Louis Helbig: aestheticising the unconscionable
Helbig writes of the image above: Booms confining bitumen floating near the edge of Syncrude's Aurora North tar pond. This is where industry suffered its most serious massive public relations setback in the spring of 2008 when someone alerted the public and the authorities to flocks of ducks landing on its surface. In this particular incident about 1,600 ducks were killed. Syncrude was convicted in 2010 of breaching both federal and provincial environmental reglations.

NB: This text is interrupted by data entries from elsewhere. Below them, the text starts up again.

MNXR197210: Kdo2-lipid A phosphotransferase

Reaction: di-trans,octa-cis-undecaprenyl diphosphate (MNXM1364683) + lipid A-core oligosaccharide (E. coli K-12 core type) (MNXM1372373) = lipid A-core 1-diphosphate (MNXM1370945) + di-trans,octa-cis-undecaprenyl phosphate (MNXM1372532)
Mass and charge balanced.
Compounds:
- di-trans,octa-cis-undecaprenyl diphosphate (MNXM1364683; chebi:58405), C55H89O7P2, charge -3, SMILES CC(C)=CCC/C(C)=C/CC/C(C)=C/CC/C(C)=C\CC/C(C)=C\CC/C(C)=C\CC/C(C)=C\CC/C(C)=C\CC/C(C)=C\CC/C(C)=C\CC/C(C)=C\COP(=O)([O-])OP(=O)([O-])[O-]
- lipid A-core oligosaccharide (E. coli K-12 core type) (MNXM1372373; metacycM:CPD-21359), C162H282N2O89P4, charge -10, SMILES CCCCCCCCCCCCCC(=O)O[C@H](CCCCCCCCCCC)CC(=O)O[C@@H]1[C@@H](NC(=O)C[C@@H](CCCCCCCCCCC)OC(=O)CCCCCCCCCCC)[C@H](OC[C@H]2O[C@H](OP(=O)([O-])[O-])[C@H](NC(=O)C[C@H](O)CCCCCCCCCCC)[C@@H](OC(=O)C[C@H](O)CCCCCCCCCCC)[C@@H]2O)O[C@H](CO[C@]2(C(=O)[O-])C[C@@H](O[C@]3(C(=O)[O-])C[C@@H](O)[C@@H](O)[C@@H]([C@H](O)CO)O3)[C@@H](O[C@H]3O[C@H]([C@@H](O)CO)[C@@H](OP(=O)([O-])[O-])[C@H](O[C@H]4O[C@H]([C@H](O)CO[C@H]5O[C@H]([C@@H](O)CO)[C@@H](O)[C@H](O)[C@@H]5O)[C@@H](OP(=O)([O-])[O-])[C@H](O[C@H]5O[C@H](CO[C@H]6O[C@H](CO)[C@H](O)[C@H](O)[C@H]6O)[C@@H](O)[C@H](O[C@H]6O[C@H](CO)[C@@H](O)[C@H](O)[C@H]6O[C@H]6O[C@H](CO[C@H]7O[C@H]([C@@H](O)CO)[C@@H](O)[C@H](O)[C@@H]7O)[C@@H](O)[C@H](O)[C@H]6O)[C@H]5O)[C@@H]4O)[C@@H]3O)[C@@H]([C@H](O)CO)O2)[C@H]1OP(=O)([O-])[O-]
- lipid A-core 1-diphosphate (MNXM1370945; metacycM:CPD0-1151), C162H282N2O92P5, charge -11, SMILES CCCCCCCCCCCCCC(=O)O[C@H](CCCCCCCCCCC)CC(=O)O[C@@H]1[C@@H](NC(=O)C[C@@H](CCCCCCCCCCC)OC(=O)CCCCCCCCCCC)[C@H](OC[C@H]2O[C@H](OP(=O)([O-])OP(=O)([O-])[O-])[C@H](NC(=O)C[C@H](O)CCCCCCCCCCC)[C@@H](OC(=O)C[C@H](O)CCCCCCCCCCC)[C@@H]2O)O[C@H](CO[C@]2(C(=O)[O-])C[C@@H](O[C@]3(C(=O)[O-])C[C@@H](O)[C@@H](O)[C@@H]([C@H](O)CO)O3)[C@@H](O[C@H]3O[C@H]([C@@H](O)CO)[C@@H](OP(=O)([O-])[O-])[C@H](O[C@H]4O[C@H]([C@H](O)CO[C@H]5O[C@H]([C@@H](O)CO)[C@@H](O)[C@H](O)[C@@H]5O)[C@@H](OP(=O)([O-])[O-])[C@H](O[C@H]5O[C@H](CO[C@H]6O[C@H](CO)[C@H](O)[C@H](O)[C@H]6O)[C@@H](O)[C@H](O[C@H]6O[C@H](CO)[C@@H](O)[C@H](O)[C@H]6O[C@H]6O[C@H](CO[C@H]7O[C@H]([C@@H](O)CO)[C@@H](O)[C@H](O)[C@@H]7O)[C@@H](O)[C@H](O)[C@H]6O)[C@H]5O)[C@@H]4O)[C@@H]3O)[C@@H]([C@H](O)CO)O2)[C@H]1OP(=O)([O-])[O-]
- di-trans,octa-cis-undecaprenyl phosphate (MNXM1372532; chebi:60392), C55H89O4P, charge -2, SMILES CC(C)=CCC/C(C)=C/CC/C(C)=C/CC/C(C)=C\CC/C(C)=C\CC/C(C)=C\CC/C(C)=C\CC/C(C)=C\CC/C(C)=C\CC/C(C)=C\CC/C(C)=C\COP(=O)([O-])[O-]
EC numbers: 2.7.4.29 (Kdo2-lipid A phosphotransferase)

The same reaction in each source database:
- MetaCyc RXN0-5383: lipid A-core oligosaccharide (E. coli K-12 core type) + di-trans,octa-cis-undecaprenyl diphosphate => lipid A-core 1-diphosphate + di-trans,octa-cis-undecaprenyl phosphate
picrasidine I
Homo sapiens, Comparative Toxicogenomics Database, MeSH C000625506

Picrasidine I results in increased expression of protein:
- BAK1, BCL2, BCL2L1, BCL2L11, CCNA2, CCNB1, CDK4, CDK6, TNFRSF10B, TNFRSF10D, TNFRSF6B (PMID 34894061)
- BAX, BID (PMID 39194337)

Picrasidine I results in decreased expression of protein:
- BCL2, BCL2L1, CCNA2, CCND1, CDK4, CDK6, CLSPN, FADD, FAS, TNFRSF10B, TNFRSF6B, TRADD (PMID 39194337)

Picrasidine I results in increased cleavage of protein:
- CASP3, CASP8, CASP9, PARP1 (PMID 39194337)

Picrasidine I results in increased expression of protein modified form:
- CASP3, CASP8, CASP9, PARP1 (PMID 34894061)

Picrasidine I results in decreased phosphorylation of protein:
- MAPK8, MAPK9 (PMID 34894061)
- AKT1 (PMID 39194337)

Picrasidine I results in increased phosphorylation of protein:
- MAPK1, MAPK3 (PMID 39194337)

Picrasidine I affects the expression of protein:
- CDK2 (PMID 34894061)

Interactions in context:
- 2-(4-morpholinyl)-8-phenyl-4H-1-benzopyran-4-one promotes the reaction [picrasidine I results in increased cleavage of CASP3 protein] (PMID 39194337)
- benzyloxycarbonylvalyl-alanyl-aspartyl fluoromethyl ketone inhibits the reaction [picrasidine I results in increased expression of CASP3 protein modified form] (PMID 34894061)
- CLSPN protein inhibits the reaction [JNK-IN-8 inhibits the reaction [picrasidine I results in increased cleavage of CASP3 protein]] (PMID 39194337)
- JNK-IN-8 inhibits the reaction [picrasidine I results in increased cleavage of CASP3 protein] (PMID 39194337)
- pyrazolanthrone promotes the reaction [picrasidine I results in increased expression of CASP3 protein modified form] (PMID 34894061)
- U 0126 inhibits the reaction [picrasidine I results in increased cleavage of CASP3 protein] (PMID 39194337)
- 2-(4-morpholinyl)-8-phenyl-4H-1-benzopyran-4-one promotes the reaction [picrasidine I results in increased cleavage of CASP8 protein] (PMID 39194337)
- benzyloxycarbonylvalyl-alanyl-aspartyl fluoromethyl ketone inhibits the reaction [picrasidine I results in increased expression of CASP8 protein modified form] (PMID 34894061)
- JNK-IN-8 inhibits the reaction [picrasidine I results in increased cleavage of CASP8 protein] (PMID 39194337)
- U 0126 inhibits the reaction [picrasidine I results in increased cleavage of CASP8 protein] (PMID 39194337)
- benzyloxycarbonylvalyl-alanyl-aspartyl fluoromethyl ketone inhibits the reaction [picrasidine I results in increased expression of CASP9 protein modified form] (PMID 34894061)
- CLSPN protein inhibits the reaction [JNK-IN-8 inhibits the reaction [picrasidine I results in increased cleavage of PARP1 protein]] (PMID 39194337)
- 2-(4-morpholinyl)-8-phenyl-4H-1-benzopyran-4-one promotes the reaction [picrasidine I results in increased cleavage of PARP1 protein] (PMID 39194337)
- benzyloxycarbonylvalyl-alanyl-aspartyl fluoromethyl ketone inhibits the reaction [picrasidine I results in increased expression of PARP1 protein modified form] (PMID 34894061)
- JNK-IN-8 inhibits the reaction [picrasidine I results in increased cleavage of PARP1 protein] (PMID 39194337)
- pyrazolanthrone promotes the reaction [picrasidine I results in increased expression of PARP1 protein modified form] (PMID 34894061)
- U 0126 inhibits the reaction [picrasidine I results in increased cleavage of PARP1 protein] (PMID 39194337)

Effects on cell and tissue processes:
- picrasidine I results in increased apoptotic process, in Lymph Nodes, Cell Line, Tumor (PMID 39194337)
- picrasidine I results in decreased cell population proliferation, in Lymph Nodes, Cell Line, Tumor (PMID 39194337)
- picrasidine I results in decreased cellular metabolic process, in Lymph Nodes, Cell Line, Tumor (PMID 39194337)
- [picrasidine I affects mitotic cell cycle process] which results in increased G0 to G1 transition, in Lymph Nodes, Cell Line, Tumor (PMID 39194337)
- [picrasidine I affects mitotic cell cycle process] which affects G2/M transition of mitotic cell cycle, in Lymph Nodes, Cell Line, Tumor (PMID 39194337)
- [picrasidine I affects regulation of mitochondrial membrane potential] which results in increased mitochondrial depolarization, in Lymph Nodes, Cell Line, Tumor, Mitochondria (PMID 39194337)
- picrasidine I affects mitotic cell cycle process, in Lymph Nodes, Cell Line, Tumor (PMID 39194337)
- picrasidine I results in increased negative regulation of cell population proliferation, in Mouth Floor, Cell Line, Tumor (PMID 34894061)
- picrasidine I results in increased negative regulation of cell population proliferation, in Tongue, Cell Line, Tumor (PMID 34894061)
- picrasidine I results in increased negative regulation of G2/M transition of mitotic cell cycle, in Mouth Floor, Cell Line, Tumor (PMID 34894061)
- picrasidine I results in increased negative regulation of G2/M transition of mitotic cell cycle, in Tongue, Cell Line, Tumor (PMID 34894061)
- picrasidine I results in increased negative regulation of mitochondrial membrane potential, in Mouth Floor, Cell Line, Tumor (PMID 34894061)
- picrasidine I results in increased negative regulation of mitochondrial membrane potential, in Tongue, Cell Line, Tumor (PMID 34894061)
- picrasidine I results in increased positive regulation of apoptotic process, in Mouth Floor, Cell Line, Tumor (PMID 34894061)
- picrasidine I results in increased positive regulation of apoptotic process, in Tongue, Cell Line, Tumor (PMID 34894061)
- picrasidine I affects regulation of mitochondrial membrane potential, in Lymph Nodes, Cell Line, Tumor, Mitochondria (PMID 39194337)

He has a series of aerial photographs of the oil sands region, and although his view is activist, as one can see from the captions, the images are beautiful. How is it that our visual acuity has been trained to find abstraction so sublime. Context is removed and we gaze at such images with the appreciation other eras gave to flowers or girls with pearl earrings. This is precisely what is so dangerous about the removal of context, scale, consequences and facts. They are removed.
We need people such as Louis Helbig to keep explaining not just his photographs, but the abstract nature of the oil sands enterprise itself. Whatever it does there is a diagram on the map with pipelines dotted in to Texas, maybe to Prince Rupert and on to China. It is a series of mirrored glass office towers in Calgary and Houston. It is every plastic bag we throw hopefully into the recycling bin, it is the cloud of exhaust everytime we start our cars.